SSSD can be configured by editing /etc/sssd/sssd.conf
directly but due to overlap to other subsystems, those subsystems typically need to be configured as well to make use of SSSD, like pam_sss.so
for PAM, or /etc/krb5.*
for Kerberos operations. For two use cases, setups against FreeIPA and Active Directory, setup tools can be used to configure SSSD and other components of the operating system in automated fashion.
Working with SSSD container
The general steps in deploying the SSSD container include:
- Edit config file with options and parameters, or configure SSSD manually.
- Call
atomic install fedora/sssd [various options]
to invoke setup tool(s) to configure SSSD and other parts of the system. - Call
atomic run fedora/sssd
orsystemctl start sssd.service
to start the container.
What config files to use and what options to pass depend on the setup you want to achieve. The three most common use-cases will be:
- IPA-enrollment, for configuring the machine against FreeIPA/IdM, using
ipa-client-install
in the container. - Joining the machine to Active Directory using
realm join
. - Configuring SSSD manually on the host and telling the SSSD container to just use that configuration, without any setup tool invoked.
Let us explore the possibilities in more detail.

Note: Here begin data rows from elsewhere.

A KEGG organism pathway
Organism: Pseudomonas poae (Prokaryotes > Bacteria > other Gammaproteobacteria > Pseudomonas)

## Reaction sequence 1
1. Palmitoyl-CoA => trans-Hexadec-2-enoyl-CoA. Palmitoyl-CoA + FAD <=> trans-Hexadec-2-enoyl-CoA + FADH2 (R01279, EC 1.3.8.7, 1.3.99.-). Catalysed by acyl-CoA dehydrogenase: H045_11545; acyl-CoA dehydrogenase: fadE (H045_05540), H045_10195.
2. trans-Hexadec-2-enoyl-CoA <=> (S)-3-Hydroxyhexadecanoyl-CoA. (S)-3-Hydroxyhexadecanoyl-CoA <=> trans-Hexadec-2-enoyl-CoA + H2O (R04738, EC 4.2.1.17). Catalysed by enoyl-CoA hydratase: H045_08655; 3-hydroxyacyl-CoA dehydrogenase / enoyl-CoA hydratase / 3-hydroxybutyryl-CoA epimerase / enoyl-CoA isomerase: fadB (H045_04280).
3. (S)-3-Hydroxyhexadecanoyl-CoA <=> 3-Oxopalmitoyl-CoA. (S)-3-Hydroxyhexadecanoyl-CoA + NAD+ <=> 3-Oxopalmitoyl-CoA + NADH + H+ (R04737, EC 1.1.1.35). Catalysed by 3-hydroxyacyl-CoA dehydrogenase / enoyl-CoA hydratase / 3-hydroxybutyryl-CoA epimerase / enoyl-CoA isomerase: fadB.
4. 3-Oxopalmitoyl-CoA <=> Tetradecanoyl-CoA + Acetyl-CoA. Tetradecanoyl-CoA + Acetyl-CoA <=> CoA + 3-Oxopalmitoyl-CoA (R03991, EC 2.3.1.16). Catalysed by acetyl-CoA acyltransferase: fadA (H045_04285), H045_12580.
5. Tetradecanoyl-CoA => trans-Tetradec-2-enoyl-CoA. Tetradecanoyl-CoA + FAD <=> trans-Tetradec-2-enoyl-CoA + FADH2 (R03990, EC 1.3.8.7, 1.3.99.-). Catalysed by acyl-CoA dehydrogenase: H045_11545; acyl-CoA dehydrogenase: fadE, H045_10195.
6. trans-Tetradec-2-enoyl-CoA <=> (S)-3-Hydroxytetradecanoyl-CoA. (S)-3-Hydroxytetradecanoyl-CoA <=> trans-Tetradec-2-enoyl-CoA + H2O (R04740, EC 4.2.1.17). Catalysed by enoyl-CoA hydratase: H045_08655; 3-hydroxyacyl-CoA dehydrogenase / enoyl-CoA hydratase / 3-hydroxybutyryl-CoA epimerase / enoyl-CoA isomerase: fadB.
7. (S)-3-Hydroxytetradecanoyl-CoA <=> 3-Oxotetradecanoyl-CoA. (S)-3-Hydroxytetradecanoyl-CoA + NAD+ <=> 3-Oxotetradecanoyl-CoA + NADH (R04739, EC 1.1.1.35). Catalysed by 3-hydroxyacyl-CoA dehydrogenase / enoyl-CoA hydratase / 3-hydroxybutyryl-CoA epimerase / enoyl-CoA isomerase: fadB.
8. 3-Oxotetradecanoyl-CoA <=> Lauroyl-CoA + Acetyl-CoA. Lauroyl-CoA + Acetyl-CoA <=> CoA + 3-Oxotetradecanoyl-CoA (R03858, EC 2.3.1.16). Catalysed by acetyl-CoA acyltransferase: fadA, H045_12580.
9. Lauroyl-CoA => 2-trans-Dodecenoyl-CoA. Lauroyl-CoA + FAD <=> 2-trans-Dodecenoyl-CoA + FADH2 (R03857, EC 1.3.8.7, 1.3.99.-). Catalysed by acyl-CoA dehydrogenase: H045_11545; acyl-CoA dehydrogenase: fadE, H045_10195.
10. 2-trans-Dodecenoyl-CoA <=> (S)-3-Hydroxydodecanoyl-CoA. (S)-3-Hydroxydodecanoyl-CoA <=> 2-trans-Dodecenoyl-CoA + H2O (R04170, EC 4.2.1.17). Catalysed by enoyl-CoA hydratase: H045_08655; 3-hydroxyacyl-CoA dehydrogenase / enoyl-CoA hydratase / 3-hydroxybutyryl-CoA epimerase / enoyl-CoA isomerase: fadB.
11. (S)-3-Hydroxydodecanoyl-CoA <=> 3-Oxododecanoyl-CoA. (S)-3-Hydroxydodecanoyl-CoA + NAD+ <=> 3-Oxododecanoyl-CoA + NADH + H+ (R04741, EC 1.1.1.35). Catalysed by 3-hydroxyacyl-CoA dehydrogenase / enoyl-CoA hydratase / 3-hydroxybutyryl-CoA epimerase / enoyl-CoA isomerase: fadB.
12. 3-Oxododecanoyl-CoA <=> Decanoyl-CoA + Acetyl-CoA. Decanoyl-CoA + Acetyl-CoA <=> CoA + 3-Oxododecanoyl-CoA (R04742, EC 2.3.1.16). Catalysed by acetyl-CoA acyltransferase: fadA, H045_12580.
13. Decanoyl-CoA => trans-Dec-2-enoyl-CoA. Decanoyl-CoA + FAD <=> trans-Dec-2-enoyl-CoA + FADH2 (R04754, EC 1.3.8.7, 1.3.99.-). Catalysed by acyl-CoA dehydrogenase: H045_11545; acyl-CoA dehydrogenase: fadE, H045_10195.
14. trans-Dec-2-enoyl-CoA <=> (S)-Hydroxydecanoyl-CoA. (S)-Hydroxydecanoyl-CoA <=> trans-Dec-2-enoyl-CoA + H2O (R04744, EC 4.2.1.17). Catalysed by enoyl-CoA hydratase: H045_08655; 3-hydroxyacyl-CoA dehydrogenase / enoyl-CoA hydratase / 3-hydroxybutyryl-CoA epimerase / enoyl-CoA isomerase: fadB.
15. (S)-Hydroxydecanoyl-CoA <=> 3-Oxodecanoyl-CoA. Reaction R04743. No gene of this genome is placed on this step.
16. 3-Oxodecanoyl-CoA <=> Octanoyl-CoA + Acetyl-CoA. Octanoyl-CoA + Acetyl-CoA <=> CoA + 3-Oxodecanoyl-CoA (R03778, EC 2.3.1.16). Catalysed by acetyl-CoA acyltransferase: fadA, H045_12580.
17. Octanoyl-CoA => trans-Oct-2-enoyl-CoA. Octanoyl-CoA + FAD <=> trans-Oct-2-enoyl-CoA + FADH2 (R03777, EC 1.3.8.7, 1.3.99.-). Catalysed by acyl-CoA dehydrogenase: H045_11545; acyl-CoA dehydrogenase: fadE, H045_10195.
18. trans-Oct-2-enoyl-CoA <=> (S)-3-Hydroxyoctanoyl-CoA. (S)-3-Hydroxyoctanoyl-CoA <=> trans-Oct-2-enoyl-CoA + H2O (R04746, EC 4.2.1.17). Catalysed by enoyl-CoA hydratase: H045_08655; 3-hydroxyacyl-CoA dehydrogenase / enoyl-CoA hydratase / 3-hydroxybutyryl-CoA epimerase / enoyl-CoA isomerase: fadB.
19. (S)-3-Hydroxyoctanoyl-CoA <=> 3-Oxooctanoyl-CoA. (S)-3-Hydroxyoctanoyl-CoA + NAD+ <=> 3-Oxooctanoyl-CoA + NADH + H+ (R04745, EC 1.1.1.35). Catalysed by 3-hydroxyacyl-CoA dehydrogenase / enoyl-CoA hydratase / 3-hydroxybutyryl-CoA epimerase / enoyl-CoA isomerase: fadB.
20. 3-Oxooctanoyl-CoA <=> Hexanoyl-CoA + Acetyl-CoA. Hexanoyl-CoA + Acetyl-CoA <=> CoA + 3-Oxooctanoyl-CoA (R04747, EC 2.3.1.16). Catalysed by acetyl-CoA acyltransferase: fadA, H045_12580.
21. Hexanoyl-CoA => trans-Hex-2-enoyl-CoA. Hexanoyl-CoA + FAD <=> trans-Hex-2-enoyl-CoA + FADH2 (R04751, EC 1.3.8.1, 1.3.8.7, 1.3.99.-). Catalysed by butyryl-CoA dehydrogenase: H045_08650; acyl-CoA dehydrogenase: H045_11545; acyl-CoA dehydrogenase: fadE, H045_10195.
22. trans-Hex-2-enoyl-CoA <=> (S)-Hydroxyhexanoyl-CoA. (S)-Hydroxyhexanoyl-CoA <=> trans-Hex-2-enoyl-CoA + H2O (R04749, EC 4.2.1.17). Catalysed by enoyl-CoA hydratase: H045_08655; 3-hydroxyacyl-CoA dehydrogenase / enoyl-CoA hydratase / 3-hydroxybutyryl-CoA epimerase / enoyl-CoA isomerase: fadB.
23. (S)-Hydroxyhexanoyl-CoA <=> 3-Oxohexanoyl-CoA. (S)-Hydroxyhexanoyl-CoA + NAD+ <=> 3-Oxohexanoyl-CoA + NADH + H+ (R04748, EC 1.1.1.35). Catalysed by 3-hydroxyacyl-CoA dehydrogenase / enoyl-CoA hydratase / 3-hydroxybutyryl-CoA epimerase / enoyl-CoA isomerase: fadB.
24. 3-Oxohexanoyl-CoA <=> Butanoyl-CoA + Acetyl-CoA. Acetyl-CoA + Butanoyl-CoA <=> CoA + 3-Oxohexanoyl-CoA (R01177, EC 2.3.1.16, 2.3.1.9). Catalysed by acetyl-CoA C-acetyltransferase: H045_06265, H045_08645, H045_10180, H045_23970; acetyl-CoA acyltransferase: fadA, H045_12580.
25. Butanoyl-CoA => Crotonoyl-CoA. Butanoyl-CoA + FAD <=> FADH2 + Crotonoyl-CoA (R01175, EC 1.3.8.1, 1.3.8.7, 1.3.99.-). Catalysed by butyryl-CoA dehydrogenase: H045_08650; acyl-CoA dehydrogenase: H045_11545; acyl-CoA dehydrogenase: fadE, H045_10195.
26. Crotonoyl-CoA <=> (S)-3-Hydroxybutanoyl-CoA. (S)-3-Hydroxybutanoyl-CoA <=> Crotonoyl-CoA + H2O (R03026, EC 4.2.1.17). Catalysed by enoyl-CoA hydratase: H045_08655; 3-hydroxyacyl-CoA dehydrogenase / enoyl-CoA hydratase / 3-hydroxybutyryl-CoA epimerase / enoyl-CoA isomerase: fadB.
27. (S)-3-Hydroxybutanoyl-CoA <=> Acetoacetyl-CoA. (S)-3-Hydroxybutanoyl-CoA + NAD+ <=> Acetoacetyl-CoA + NADH + H+ (R01975, EC 1.1.1.35). Catalysed by 3-hydroxyacyl-CoA dehydrogenase / enoyl-CoA hydratase / 3-hydroxybutyryl-CoA epimerase / enoyl-CoA isomerase: fadB.
28. Acetoacetyl-CoA <=> Acetyl-CoA. 2 Acetyl-CoA <=> CoA + Acetoacetyl-CoA (R00238, EC 2.3.1.16, 2.3.1.9). Catalysed by acetyl-CoA C-acetyltransferase: H045_06265, H045_08645, H045_10180, H045_23970; acetyl-CoA acyltransferase: fadA, H045_12580.

## Further reactions
Hexadecanoic acid <=> Palmitoyl-CoA. ATP + Hexadecanoic acid + CoA <=> AMP + Palmitoyl-CoA + Diphosphate (R01280, EC 6.2.1.3). Catalysed by long-chain-fatty-acid---CoA ligase: H045_10175, H045_15090, H045_15095.
(S)-3-Hydroxybutanoyl-CoA <=> (R)-3-Hydroxybutanoyl-CoA (R03276, EC 5.1.2.3). Catalysed by 3-hydroxyacyl-CoA dehydrogenase / enoyl-CoA hydratase / 3-hydroxybutyryl-CoA epimerase / enoyl-CoA isomerase: fadB.
Glutaryl-CoA => Crotonoyl-CoA. Glutaryl-CoA + FAD <=> FADH2 + Crotonoyl-CoA + CO2 (R02487, EC 1.3.8.6). Catalysed by glutaryl-CoA dehydrogenase: H045_21615.
cis,cis-3,6-Dodecadienoyl-CoA <=> trans,cis-Lauro-2,6-dienoyl-CoA (R04756, EC 5.3.3.8). Catalysed by 3-hydroxyacyl-CoA dehydrogenase / enoyl-CoA hydratase / 3-hydroxybutyryl-CoA epimerase / enoyl-CoA isomerase: fadB.
Primary alcohol <=> Aldehyde. Primary alcohol + NAD+ <=> Aldehyde + NADH + H+ (R00623, EC 1.1.1.1). Catalysed by S-(hydroxymethyl)glutathione dehydrogenase / alcohol dehydrogenase: H045_03280; alcohol dehydrogenase: H045_03770.
Aldehyde <=> Fatty acid. Aldehyde + NAD+ + H2O <=> Fatty acid + NADH + H+ (R00631, EC 1.2.1.3). Catalysed by aldehyde dehydrogenase (NAD+): H045_07915, H045_13860.
Fatty acid => omega-Hydroxy fatty acid. Fatty acid + Oxygen + 2 Reduced rubredoxin + 2 H+ <=> omega-Hydroxy fatty acid + 2 Oxidized rubredoxin + H2O (R01347, EC 1.14.15.3). Catalysed by alkane 1-monooxygenase: H045_10220.
Oxidized rubredoxin => Reduced rubredoxin. 2 Reduced rubredoxin + NAD+ + H+ <=> 2 Oxidized rubredoxin + NADH (R02000, EC 1.18.1.1, 1.18.1.3). Catalysed by 3-phenylpropionate/trans-cinnamate dioxygenase ferredoxin reductase component: H045_07315; rubredoxin---NAD+ reductase: H045_20525.
Reduced rubredoxin + Alkane => Primary alcohol + Oxidized rubredoxin. Alkane + 2 Reduced rubredoxin + Oxygen + 2 H+ <=> 2 Oxidized rubredoxin + Primary alcohol + H2O (R02281, EC 1.14.15.3). Catalysed by alkane 1-monooxygenase: H045_10220.

Name of this pathway: Fatty acid degradation - Pseudomonas poae
KEGG pathway ppz00071
Class: Metabolism > Lipid metabolism

## Modules complete in this genome
beta-Oxidation, acyl-CoA synthesis (M00086)
beta-Oxidation (M00087)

IPA-enrolling Fedora Atomic
To IPA-enroll machine to FreeIPA or IdM server, you will want to either specify the parameters for ipa-client-install
in /etc/sssd/ipa-client-install-options
on the host before running atomic install
, or you can pass the parameters as arguments to atomic install fedora/sssd
directly.
For example, if you’ve pre-created the host record in IPA with
ipa$ ipa host-add --random host.example.com
[...]
Random password: Fk96SdaP99wV
and obtained a one-time password for the IPA-enrollment, you can either use the -w
and the password directly when calling atomic install
:
host# atomic install fedora/sssd -w Fk96SdaP99wV
[...]
Client configuration complete.
Alternatively, you can store the option and the password in /etc/sssd/ipa-client-install-options
:
-w Fk96SdaP99wV
You then do not need to pass the arguments to atomic install
on the command line:
host# atomic install fedora/sssd
[...]
Client configuration complete.
Virtually any option to ipa-client-install
can be used, and specified either as argument to atomic install
, or in the -options
file.
Joining Fedora Atomic to Active Directory
To join the machine to Active Directory, specify parameters to realm join in /etc/sssd/realm-join-options,
for example:
ADDOMAIN.COM
When that file exists, plain
host# atomic install fedora/sssd
will call realm join
instead of ipa-client-install
.
You can also use realm join
and the parameters on the command line directly:
host# atomic install fedora/sssd realm join ADDOMAIN.TEST
In either case, since realm join
does not accept the AD credentials on the command line, you have to put the password to /etc/sssd/realm-join-password
before calling atomic install
.
Using existing SSSD configuration
If you have configured SSSD on the Fedora Atomic Host manually or via some other mechanism, you can just enable the SSSD container and tell it to observe the existing configuration:
host# atomic install fedora/sssd --migrate
Further reading
For more information about the SSSD container and the solution used, check SSSD in container on Fedora Atomic Host.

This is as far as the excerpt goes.